Eu sou da seguinte opinião: filho é escolha! Salve raríssimas excessões todos nós temos acesso a informação. Todo mundo sabe como se faz filho, todo mundo sabe como evitar filhos (e é coisa que temos gratuitamente no nosso precário sistema de saude), e em caso de acidentes, todo mundo sabe o que fazer no dia seguinte! Sendo assim, é escolha, e uma escolha muito séria! Escolher ter um filho não é como escolher comprar uma bolsa, nem um carro ou um apartamento. Esses ultimos a gente pode vender, trocar, abandonar caso encham demais a nossa paciência... criança não! Filho é prá sempre e ponto final... não é como brincar de boneca, nem como ter um sobrinho ou 120 alunos! Filho a gente não devolve no fim do dia. E isso a gente sabe mesmo sem sermos pais, certo!?

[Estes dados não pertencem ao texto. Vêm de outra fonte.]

lipid IVA biosynthesis (H. pylori) in Betaproteobacteria bacterium
Subsystem of Betaproteobacteria_bacterium (AuReMe/HoloInteract), a genome-scale metabolic model of Betaproteobacteria bacterium. It holds 6 reactions and 7 genes.

1. acyl-ACP--UDP-N-acetylglucosamine O-acyltransferase (RXN-22246)
   (3R)-3-hydroxyhexadecanoyl-[acp] + UDP-N-acetyl-α-D-glucosamine => UDP-3-O-[(3R)-3-hydroxyhexanoyl]-N-acetyl-α-D-glucosamine + a soluble [acyl-carrier protein]  (cytosol)
   Genes: IPN24_14905

2. UDP-3-O-acyl-N-acetylglucosamine deacetylase (RXN-22247)
   UDP-3-O-[(3R)-3-hydroxyhexanoyl]-N-acetyl-α-D-glucosamine + H2O => UDP-3-O-[(3R)-3-hydroxy-hexadecanoyl]-α-D-glucosamine + acetate  (cytosol)
   Genes: IPN24_16295

3. UDP-3-O-(3-hydroxymyristoyl)glucosamine N-acyltransferase (RXNI-27)
   a (3R)-3-hydroxyoctadecanoyl-[acp] + UDP-3-O-[(3R)-3-hydroxy-hexadecanoyl]-α-D-glucosamine => UDP-2-N-[(3R)-3-hydroxyoctadecanoyl]-3-O-[(3R)-3-hydroxyhexadecanoyl]-α-D-glucosamine + a soluble [acyl-carrier protein] + H+  (cytosol)
   Genes: IPN24_14915

4. UDP-2,3-diacylglucosamine diphosphatase (RXN2DNV-1)
   UDP-2-N-[(3R)-3-hydroxyoctadecanoyl]-3-O-[(3R)-3-hydroxyhexadecanoyl]-α-D-glucosamine + H2O => lipid X (H. pylori) + UMP + 2 H+  (cytosol)
   Genes: (IPN24_17220) or (IPN24_09080)

5. lipid-A-disaccharide synthase (RXN2DNV-2)
   lipid X (H. pylori) + UDP-2-N-[(3R)-3-hydroxyoctadecanoyl]-3-O-[(3R)-3-hydroxyhexadecanoyl]-α-D-glucosamine => lipid A disaccharide (H. pylori) + UDP + H+  (cytosol)
   Genes: IPN24_14900

6. tetraacyldisaccharide 4'-kinase (RXN2DNV-3)
   lipid A disaccharide (H. pylori) + ATP => lipid IVA (H. pylori) + ADP + H+  (cytosol)
   Genes: IPN24_05710

Genes: IPN24_14905, IPN24_16295, IPN24_17220, IPN24_09080, IPN24_14900, IPN24_05710, IPN24_14915
AGORA2 Akkermansia sp KLE1798: Propanoate metabolism
Organism: Akkermansia sp KLE1798
6 reactions and 5 genes.

- Acetoacetate + ATP + CoA → Acetoacetyl-CoA + AMP + Diphosphate in the cytosol. Acetoacetyl Coenzyme A:Acetate Coa-Transferase (EC 6.2.1.16), encoded by (HMPREF3039_RS02390 or HMPREF3039_RS09850) and unknown gene. Rhea 16120; KEGG R01357; MetaNetX MNXR95136.
- Succinyl-CoA ⇌ (R)-methylmalonyl-CoA(5-) in the cytosol. Methylmalonyl-CoA mutase (EC 5.4.99.2), encoded by HMPREF3039_RS11300. MetaNetX MNXR3604.
- (R)-methylmalonyl-CoA(5-) ⇌ (S)-methylmalonyl-CoA(5-) in the cytosol. methylmalonyl-CoA epimerase (EC 5.1.99.1), encoded by HMPREF3039_RS03800. MetaNetX MNXR83385.
- 2-Oxobutanoate + CoA → Formate + Propanoyl-CoA in the cytosol. 2-Oxobutanoate formate lyase (EC 2.3.1.54), encoded by HMPREF3039_RS06035. MetaNetX MNXR3938.
- phosphate + Propanoyl-CoA → CoA + Propanoyl phosphate in the cytosol. Phosphate acetyltransferase (EC 2.3.1.8), no gene assigned. MetaNetX MNXR4501.
- ADP + Propanoyl phosphate ⇌ ATP + Propionate in the cytosol. Propionate kinase (EC 2.7.2.1), no gene assigned. MetaNetX MNXR4375.

Genes: HMPREF3039_RS02390, HMPREF3039_RS09850, HMPREF3039_RS03800, HMPREF3039_RS11300, HMPREF3039_RS06035
Model Exported from COBRA Toolbox (emilpaulitz/PCM): MetaCyc:GDP-mannose biosynthesis
Organism: an organism or community that the file does not name
3 reactions and 1 gene.

reaction | equation | compartment | EC | gene rule | PMID
D-mannose-6-phosphate aldose-ketose-isomerase | 2 H+, proton + D-Mannose 6-phosphate => D-Fructose 6-phosphate | chloroplast | - | - | -
alpha-D-Glucose 6-phosphate ketol-isomerase (reversible) | D-Fructose 6-phosphate => alpha-D-Glucose 6-phosphate | chloroplast | 5.3.1.9 | ATCol_0_4G35980 | -
alpha-D-Glucose 6-phosphate ketol-isomerase | alpha-D-Glucose 6-phosphate => D-Fructose 6-phosphate | chloroplast | 5.3.1.9 | ATCol_0_4G35980 | -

Tenho observado muito a relação pais-e-filhos nos trabalhos nas escolas, projetos sociais e recreações. E o que mais vejo são pais desesperados sem saberem o que fazer com as crianças; pais querendo arrumar qualquer maneira de terem os filhos distantes pelo máximo de tempo possível. Alguns alunos meus ficam o dia todo no colégio, em período integral. São crianças pequenas, na maioria, filhas de pais muito jovens.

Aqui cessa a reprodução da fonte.